» TASK BRIEF:
Your answer must consist solely of the lines from the start of the entries below through the line with "- dTDP-glucose =>", unchanged.

» RECORDS FOR THE TASK:
A KEGG organism pathway
Organism: Cupriavidus necator H16 (Prokaryotes > Bacteria > Betaproteobacteria > Cupriavidus)

Reactions
- dTDP-glucose => dTDP-4-oxo-6-deoxy-D-glucose. dTDP-glucose <=> dTDP-4-oxo-6-deoxy-D-glucose + H2O (R06513, EC 4.2.1.46). Catalysed by dTDP-glucose 4,6-dehydratase: rfbB2 (H16_A1851), h16_A2909 (H16_A2909).

The pathway described above: Biosynthesis of vancomycin group antibiotics - Cupriavidus necator H16
KEGG pathway reh01055
Class: Metabolism > Metabolism of terpenoids and polyketides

» TASK OUTPUT:
A KEGG organism pathway
Organism: Cupriavidus necator H16 (Prokaryotes > Bacteria > Betaproteobacteria > Cupriavidus)

Reactions
- dTDP-glucose => dTDP-4-oxo-6-deoxy-D-glucose. dTDP-glucose <=> dTDP-4-oxo-6-deoxy-D-glucose + H2O (R06513, EC 4.2.1.46). Catalysed by dTDP-glucose 4,6-dehydratase: rfbB2 (H16_A1851), h16_A2909 (H16_A2909).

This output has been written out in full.